Scientific classification
- Kingdom: Plantae
- Clade: Embryophytes
- Clade: Tracheophytes
- Clade: Angiosperms
- Clade: Eudicots
- Clade: Rosids
- Order: Malvales
- Family: Dipterocarpaceae
- Genus: Dipterocarpus
- Species: D. intricatus
- Binomial name: Dipterocarpus intricatus Dyer, J. Bot. 12: 105, t. 145, fig. 21 (1874)

= Dipterocarpus intricatus =

- Genus: Dipterocarpus
- Species: intricatus
- Authority: Dyer, J. Bot. 12: 105, t. 145, fig. 21 (1874)
- Conservation status: EN

Species of tree

Dipterocarpus intricatus (Khmer: tra:ch (ត្រាច), tra:ch sa (ត្រាចស), tra:ch snaèng (ត្រាចស្នែង), tra:ch sra: (ត្រាចស្រា), Thai: ยางกราด (yang-krat)) is a species of tree in the family Dipterocarpaceae found in Thailand, Cambodia, Laos and Vietnam.
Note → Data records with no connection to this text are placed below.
Column: mmc2.xlsx-TF-ADNP
Caption: al., 2015, Chiu et al., 2017, Sumazin et al., 2011. Data are provided in **Tables S1**  Table S1. Regulators and Effectors Analyzed, Related to Figure 1
Genes (641): AHR AIRE ALX1 ALX3 ALX4 AR ARID3A ARID5B ARNT ARNT2 ARX ATF1 ATF2 ATF3 ATF4 ATF5 ATF6 ATF7 BACH1 BACH2 BARHL2 BARX1 BARX2 BATF BATF3 BCL6 BCL6B BHLHA15 BHLHE22 BHLHE23 BHLHE40 BHLHE41 BMAL1 BMAL2 BPTF BRCA1 CBFB CDC5L CDX1 CDX2 CEBPA CEBPB CEBPD CEBPE CEBPG CEBPZ CENPB CLOCK CPEB1 CREB1 CREB3 CREB3L1 CREB5 CREM CRX CSTA CTCF CUX1 CUX2 CXXC1 DBP DDIT3 DLX1 DLX2 DLX3 DLX4 DLX5 DLX6 DMAP1 DMBX1 DPRX DUXA E2F1 E2F2 E2F3 E2F4 E2F5 E2F6 E2F7 E2F8 E4F1 EBF1 EGR1 EGR2 EGR3 EGR4 EHF ELF1 ELF2 ELF3 ELF4 ELF5 ELK1 ELK3 ELK4 EMX1 EMX2 EN1 EN2 ENO1 EOMES EP300 EPAS1 ERF ERG ESR1 ESR2 ESRRA ESRRB ESRRG ESX1 ETS1 ETS2 ETV1 ETV2 ETV3 ETV4 ETV5 ETV6 ETV7 EVX1 FEV FIGLA FLI1 FOS FOSB FOSL1 FOSL2 FOXA1 FOXA2 FOXA3 FOXB1 FOXC1 FOXC2 FOXD1 FOXD2 FOXD3 FOXF1 FOXF2 FOXG1 FOXH1 FOXI1 FOXJ1 FOXJ2 FOXJ3 FOXK1 FOXL1 FOXM1 FOXN1 FOXO1 FOXO3 FOXO4 FOXP1 FOXP2 FOXP3 FOXQ1 FUBP1 GABPA GABPB1 GABPB2 GATA1 GATA2 GATA3 GATA4 GATA5 GATA6 GBX2 GCM1 GCM2 GFI1 GFI1B GLI1 GLI2 GLI3 GLIS1 GLIS2 GLIS3 GMEB2 GRHL1 GSC GSX1 GSX2 GTF2A1 GTF2A2 GTF2I GZF1 HAND1 HAND2 HBP1 HES1 HES5 HES6 HES7 HESX1 HEY1 HEY2 HEYL HIC1 HIC2 HIF1A HINFP HIVEP1 HIVEP2 HLF HLTF HMBOX1 HMGA1 HMGA2 HMGB2 HMGB3 HMX1 HMX2 HNF1A HNF1B HNF4A HNF4G HOMEZ HOXA1 HOXA10 HOXA13 HOXA2 HOXA4 HOXA5 HOXA6 HOXA7 HOXA9 HOXB1 HOXB13 HOXB2 HOXB3 HOXB5 HOXB6 HOXB7 HOXB8 HOXC10 HOXC11 HOXC13 HOXC6 HOXC8 HOXD10 HOXD11 HOXD13 HOXD4 HOXD8 HOXD9 HSF1 HSF2 HSF4 ID1 ID4 IKZF1 IKZF2 INSM1 IRF1 IRF2 IRF3 IRF4 IRF5 IRF7 IRF8 IRF9 IRX2 IRX4 IRX5 ISL1 ISL2 ISX JDP2 JUN JUNB JUND KLF1 KLF12 KLF13 KLF14 KLF15 KLF16 KLF3 KLF4 KLF5 KLF6 KLF8 LBX2 LEF1 LHX2 LHX3 LHX4 LHX6 LHX9 LMO2 LMX1A LMX1B MAF MAFA MAFB MAFF MAFG MAFK MAX MAZ MBD2 MECOM MECP2 MEF2A MEF2B MEF2C MEF2D MEIS1 MEIS2 MEIS3 MEOX1 MEOX2 MESP1 MGA MITF MIXL1 MLX MLXIPL MNT MNX1 MSC MSX1 MSX2 MTF1 MXD3 MXD4 MXI1 MYB MYBL1 MYBL2 MYC MYCN MYF5 MYF6 MYOD1 MYOG MZF1 NANOG NCOR1 NCOR2 NEUROD1 NEUROD2 NEUROG2 NFAT5 NFATC1 NFATC2 NFATC3 NFATC4 NFE2 NFE2L1 NFE2L2 NFIA NFIB NFIC NFIL3 NFIX NFKB1 NFKB2 NFYA NFYB NFYC NHLH1 NHLH2 NKX2-1 NKX2-2 NKX2-3 NKX2-4 NKX2-5 NKX2-8 NKX3-1 NKX3-2 NKX6-1 NKX6-2 NOTO NPAS2 NR0B1 NR1D1 NR1H2 NR1H4 NR1I2 NR1I3 NR2C1 NR2C2 NR2E1 NR2E3 NR2F1 NR2F2 NR2F6 NR3C1 NR3C2 NR4A1 NR4A2 NR4A3 NR5A1 NR5A2 NR6A1 NRF1 NRL OLIG1 OLIG2 OLIG3 ONECUT1 ONECUT2 OTX1 OTX2 OVOL1 PATZ1 PAX1 PAX2 PAX3 PAX4 PAX5 PAX6 PAX7 PAX8 PAX9 PBX1 PBX3 PDX1 PGR PHOX2A PHOX2B PITX1 PITX2 PITX3 PKNOX1 PKNOX2 PLAG1 PLAGL1 POU1F1 POU2F1 POU2F2 POU2F3 POU3F1 POU3F2 POU3F3 POU3F4 POU4F1 POU4F2 POU4F3 POU5F1 POU5F1B POU6F1 POU6F2 PPARA PPARD PPARG PRDM1 PRDM4 PROP1 PROX1 PRRX1 PRRX2 PTF1A PURA RARA RARB RARG RAX RAX2 RBPJ REL RELA RELB REST RFX1 RFX2 RFX3 RFX4 RFX5 RFXANK RFXAP RHOXF1 RORA RORC RREB1 RUNX1 RUNX2 RUNX3 RXRA RXRB RXRG SCRT1 SCRT2 SHOX2 SIX2 SIX5 SMAD1 SMAD2 SMAD3 SMAD4 SMAD5 SMAD6 SMAD7 SMAD9 SMARCA1 SMARCA5 SMARCC1 SMARCC2 SNAI1 SNAI2 SNAI3 SOX10 SOX13 SOX14 SOX15 SOX17 SOX18 SOX2 SOX21 SOX4 SOX5 SOX7 SOX8 SOX9 SP1 SP2 SP3 SP4 SP8 SPDEF SPI1 SPIB SPIC SPZ1 SREBF1 SREBF2 SRF SRY SSRP1 STAT1 STAT2 STAT3 STAT4 STAT5A STAT5B STAT6 TAL1 TBP TBR1 TBX1 TBX15 TBX19 TBX2 TBX21 TBX3 TBX4 TBX5 TBXT TCF12 TCF3 TCF4 TCF7 TCF7L1 TCF7L2 TEAD1 TEAD2 TEAD3 TEAD4 TEF TFAP2A TFAP2B TFAP2C TFAP2D TFAP2E TFAP4 TFCP2 TFDP1 TFE3 TFEB TFEC TGIF1 TGIF2 TGIF2LX THAP1 THRA THRB TLX1 TLX2 TLX3 TP53 TP63 TP73 TWIST1 UBP1 UBTF USF1 USF2 VAX1 VAX2 VDR VENTX VSX1 VSX2 WT1 XBP1 YBX1 YY1 YY2 ZBTB14 ZBTB16 ZBTB18 ZBTB33 ZBTB4 ZBTB49 ZBTB6 ZBTB7A ZBTB7B ZBTB7C ZEB1 ZFHX3 ZFX ZHX1 ZHX2 ZHX3 ZIC1 ZIC2 ZIC3 ZIC4 ZKSCAN3 ZNF143 ZNF148 ZNF219 ZNF232 ZNF263 ZNF281 ZNF282 ZNF333 ZNF350 ZNF354C ZNF384 ZNF410 ZNF423 ZNF524 ZNF589 ZNF713 ZNF740 ZNF75A ZNF784 ZSCAN16 ZSCAN4

Column: mmc2.xlsx-RBP-AARS
Caption: al., 2015, Chiu et al., 2017, Sumazin et al., 2011. Data are provided in **Tables S1**  Table S1. Regulators and Effectors Analyzed, Related to Figure 1
Genes (95): AGGF1 AKAP8L AUH BCCIP BUD13 CPSF6 CSTF2T DDX24 DDX3X DDX42 DDX55 DDX6 DGCR8 DKC1 DROSHA EFTUD2 EIF3D EIF4G2 EWSR1 FAM120A FASTKD2 FASTKD4 FKBP4 FMR1 FXR1 FXR2 GNL3 GRSF1 GRWD1 GTF2F1 HLTF HNRNPA1 HNRNPC HNRNPK HNRNPM HNRNPU HNRNPUL1 IGF2BP1 IGF2BP2 IGF2BP3 ILF3 KHDRBS1 KHSRP LARP4 LARP7 LIN28B LSM11 METAP2 MTPAP NCBP2 NKRF NOL12 NONO NPM1 PCBP2 PPIG PPIL4 PRPF8 PTBP1 PUM2 QKI RBFOX2 RBM15 RBM22 RBM27 RO60 RPS11 RPS5 SAFB2 SBDS SF3A3 SF3B4 SFPQ SLBP SLTM SMNDC1 SND1 SRSF1 SRSF7 SRSF9 TAF15 TARDBP TIA1 TNRC6A TRA2A U2AF1 U2AF2 UCHL5 UPF1 XRCC6 XRN2 YBX3 YWHAG ZNF622 ZRANB2

Column: mmc5.xlsx-verified_miRNA_targets-ACP1
Caption: 2017, Sumazin et al., 2011. Data are provided in Tables S1, S2, S3, and **S4**  Table S4. Experimentally Verified miRNA and TF Targets, Related to Figure 1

The tree, itself deciduous, is found in dense deciduous forests and clear forests. It is often met in pure stands in deciduous, periodically flooded lowland forests, but can also be found in dense forest at up to 1300m altitude. In Thailand it sometimes occurs growing gregariously with D. obtusifolious, D. tuberculatus, Shorea robusta and S. siamensis, sometimes in pure stands forming the climatic dry deciduous dipterocarp forest. This forest type covered a large area of eastern, north-eastern and northern Thailand, from peneplain at 150-300m elevations to slope and ridges up to 1300m above sea level. It does also occur in Lowland dipterocarp forest (0-350m) in Thailand. In Vietnam, it is described as common in dry forests. The tree prefers poor, sandy and lateritic soils derived from granitic and sandstone formations. Seedlings develop hardy rootstock and thick rough bark on the stout stem, affording fire-protection in the ground-fire prone early hot dry season. Coppicing occurs freely up to a moderate size. In Thailand leaves are shed from November, defoliation is complete by February, with leaf starting at this time, or sometimes a little before. Flowering occurs from February to April, fruiting from April to May, though in certain areas or some years with a late rainy season these periods start up to 3 months earlier. The species grows from 15 to 30m tall.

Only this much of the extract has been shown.